Whenever the rainbow appears in the clouds, I will see it and remember the everlasting covenant between God and all living creatures of every kind on the earth." Genesis 9:13

Saturday, April 21, 2007

Dear "Want to be manic",

You found my site searching for this term. Trust me, you do not want to be manic. Maybe it sounds fun. Maybe it sounds like some drug-induced high (ok, maybe it is, I wouldn't know). But really, no. Mania is humiliating. You do so many things you'd never do when not manic. I've yelled at people, cursed at them, made bad decisions, fallen in love with terrible people, and on and on. And I'm fortunate because in the bad decision arena mine have all been minor.

Mania also just doesn't feel good. It can feel good for a while. I think some people get a lot more enjoyable highs than I do, but I'm speaking of myself and since my site was on of the top 10 on this and the others concurred, I think it's generally true. I live my life in a perpetual moderate-severe mixed state with very little time better than that (maybe 3% of my life is less than moderate mixed, at best). A mixed state means you are both depressed and manic simultaneously. Therefore, 97% of my life I have manic symptoms. I know them very, very well.

What mania usually is about is feeling like the world is moving way too fast. Sure, it's fun in a way to think faster than everyone, and it used to make me appear smarter than I was because I could reach conclusions faster than others. But now my thinking is much more muddled. Rapid thinking is overwhelming and intrusive. It is impossible to focus, and unfortunately most of life requires some degree of focus. The best example I can think of is to take a double dose of sleeping pills in the morning and then go to work and make the biggest presentation of your career (or take the SATs if you are a teenager) while under the influence. Although mania is much more energetic it is the same inability to focus that this would produce, plus it is combined with the absolute embarrassment that everyone can see you absolutely can't sit still. When I am like this I try to remind people that I am like this taking HUGE doses of meds to calm me down; this is somewhat impossible to comprehend, I've discovered.

I've heard it described as too much caffeine. That doesn't even come close. I remember grad school, living on caffeine and then drinking enormous mugs of frighteningly black coffee at night to keep us awake to try to learn neurology. That feeling wasn't like mania. That was the little brother of mania. That was the "oops, now I can't sleep" feeling as opposed to "I haven't slept in 3 days and I worked 12 hours on my feet and I'm still pacing around Walmart even though I don't need anything because I can't stand my apartment because it is so small I'm afraid I'll kill myself just to get more space".

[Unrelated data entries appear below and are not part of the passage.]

Organism: Synechococcus sp. (strain CC9605)

Sub-pathway: GMP from XMP (L-Gln route)
Step 1 of 1: GMP synthase [glutamine-hydrolyzing], gene guaA (Syncc9605_0046), UniProt Q3ANK7, EC 6.3.5.2
  XMP + L-glutamine + ATP + H2O = GMP + L-glutamate + AMP + diphosphate + 2 H(+) [RHEA:11680]
  Evidence for the pathway: by sequence model

Pathway: GMP biosynthesis (purine metabolism) in Synechococcus sp. (strain CC9605).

Mania is experiencing every sensation far too acutely. I have very curly hair and if my bangs are a certain length they curl into my eye slightly. I have had to cut this piece of hair off at work before because it was making my life miserable and I couldn't tolerate it one more minute. It is hearing noises from 5 houses down the street. It is jumping at every little noise. It is having permission to turn your therapist's white noise machine on and off as needed.

Mania is so ugly that it makes you glad to take medications that make you slow and fat and tired. It makes you thankful to take meds that can and do harm your kidneys, liver, and thyroid. You just smile at the warnings to take birth control with this med each month, thinking that this reminder is on all your pills. You don't blink at forking over $250/month for meds. For me, mania is so ugly that in a week I'll know if I can add electroshock therapy to my treatment list, something I've decided I may prefer to my remaining treatment options. You can be pretty sure something is not fun if you are willing to ask someone if they please will give you general anethesia, stick a thing on your head, zap you, cause you to have a seizure, and then repeat the process a bunch of times.

I could continue, but I just don't want to. The point is though, no, you do NOT want to be manic. EVER.

2 comments:

Anonymous said...

manic is my favorite!

Just Me said...

Then you've never been truly manic. You've maybe been hypomanic, but true mania is something you dn't want to repeat. Hallucinations are scary. Mixed episodes are horrible. (That's where most of my mania is so that's what I know best). I can't imagine being delusional is a good thing.

Trust me, full blown mania is the worst feeling on earth.